● Activity:
Report back every line from the entries below in which the word "reactions" occurs.

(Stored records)
One subsystem of Path2Models BMID000000142259, a genome-scale metabolic model of Edwardsiella tarda C07-087: 12 reactions and 10 genes.
The model assigns no subsystems; reactions are grouped by the KEGG pathway of their KEGG reaction. Arrows are two-way because the pipeline did not curate directions.

- H(+) + ATP + flavin mononucleotide <-> diphosphate(3-) + FAD in the intracellular. ATP:FMN adenylyltransferase (EC 2.7.7.2), encoded by ETAC_02815.
- 3 H2O + GTP <-> 2 H(+) + diphosphate(3-) + formate + 2,5-diamino-4-hydroxy-6-(5-phosphonatoribosylamino)pyrimidine(3-) in the intracellular. GTP 7,8-8,9-dihydrolase (diphosphate-forming) (EC 3.5.4.25), encoded by ETAC_09920.
- H(+) + H2O + 2,5-diamino-4-hydroxy-6-(5-phosphonatoribosylamino)pyrimidine(3-) <-> NH4(+) + 5-amino-6-(5-phospho-D-ribosylamino)uracil in the intracellular. 2,5-Diamino-6-hydroxy-4-(5-phosphoribosylamino)-pyrimidine 2-aminohydrolase (EC 3.5.4.26), encoded by ETAC_04645.
- H(+) + 5-amino-6-(5-phospho-D-ribosylamino)uracil + NADPH <-> 5-amino-6-(5-phospho-D-ribitylamino)uracil + NADP(+) in the intracellular. 5-amino-6-(5-phosphoribitylamino)uracil:NADP+ 1'-oxidoreductase (EC 1.1.1.193), encoded by ETAC_04645.
- 2 H(+) + flavin mononucleotide + NADPH <-> FMNH2 + NADP(+) in the intracellular. FMNH2:NADP+ oxidoreductase (EC 1.5.1.-, 1.5.1.29, 1.5.1.38, 1.5.1.39), encoded by ETAC_00645.
- 2 H(+) + NADH(2-) + flavin mononucleotide <-> FMNH2 + NAD(+) in the intracellular. FMNH2:NAD+ oxidoreductase (EC 1.5.1.-, 1.5.1.29, 1.5.1.39, 1.5.1.41, 1.5.1.42), encoded by ETAC_00645.
- H(+) + 1-deoxy-L-glycero-tetrulose 4-phosphate + formate <-> D-ribulose 5-phosphate(2-) in the intracellular. D-ribulose 5-phosphate formate-lyase (L-3,4-dihydroxybutan-2-one 4-phosphate-forming) (EC 4.1.99.12), encoded by ETAC_02295.
- H2O + flavin mononucleotide <-> riboflavin + phosphate in the intracellular. riboflavin-5-phosphate phosphohydrolase (acid optimum) (EC 3.1.3.-, 3.1.3.2), encoded by ETAC_06220 or ETAC_06420 or ETAC_16670.
- H(+) + flavin mononucleotide + ADP <-> riboflavin + ATP in the intracellular. ATP:riboflavin 5'-phosphotransferase (EC 2.7.1.26), encoded by ETAC_02815.
- H(+) + riboflavin + 5-amino-6-(D-ribitylamino)uracil <-> H(+) + 2 6,7-dimethyl-8-(1-D-ribityl)lumazine in the intracellular. 6,7-Dimethyl-8-(1-D-ribityl)lumazine:6,7-dimethyl-8-(1-D-ribityl)lumazine 2,3-butanediyltransferase (EC 2.5.1.9), encoded by ETAC_07350.
- H(+) + 6,7-dimethyl-8-(1-D-ribityl)lumazine + 2 H2O + phosphate <-> H(+) + 1-deoxy-L-glycero-tetrulose 4-phosphate + 5-amino-6-(D-ribitylamino)uracil in the intracellular. 5-amino-6-(D-ribitylamino)uracil butanedionetransferase (EC 2.5.1.78, 2.5.1.9), encoded by ETAC_04650.
- H(+) + CDP + flavin mononucleotide <-> riboflavin + CTP(3-) in the intracellular. CTP:riboflavin 5'-phosphotransferase (EC 2.7.1.161), encoded by ETAC_02815.

Subsystem: Riboflavin metabolism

● Problem solution:
One subsystem of Path2Models BMID000000142259, a genome-scale metabolic model of Edwardsiella tarda C07-087: 12 reactions and 10 genes.
The model assigns no subsystems; reactions are grouped by the KEGG pathway of their KEGG reaction. Arrows are two-way because the pipeline did not curate directions.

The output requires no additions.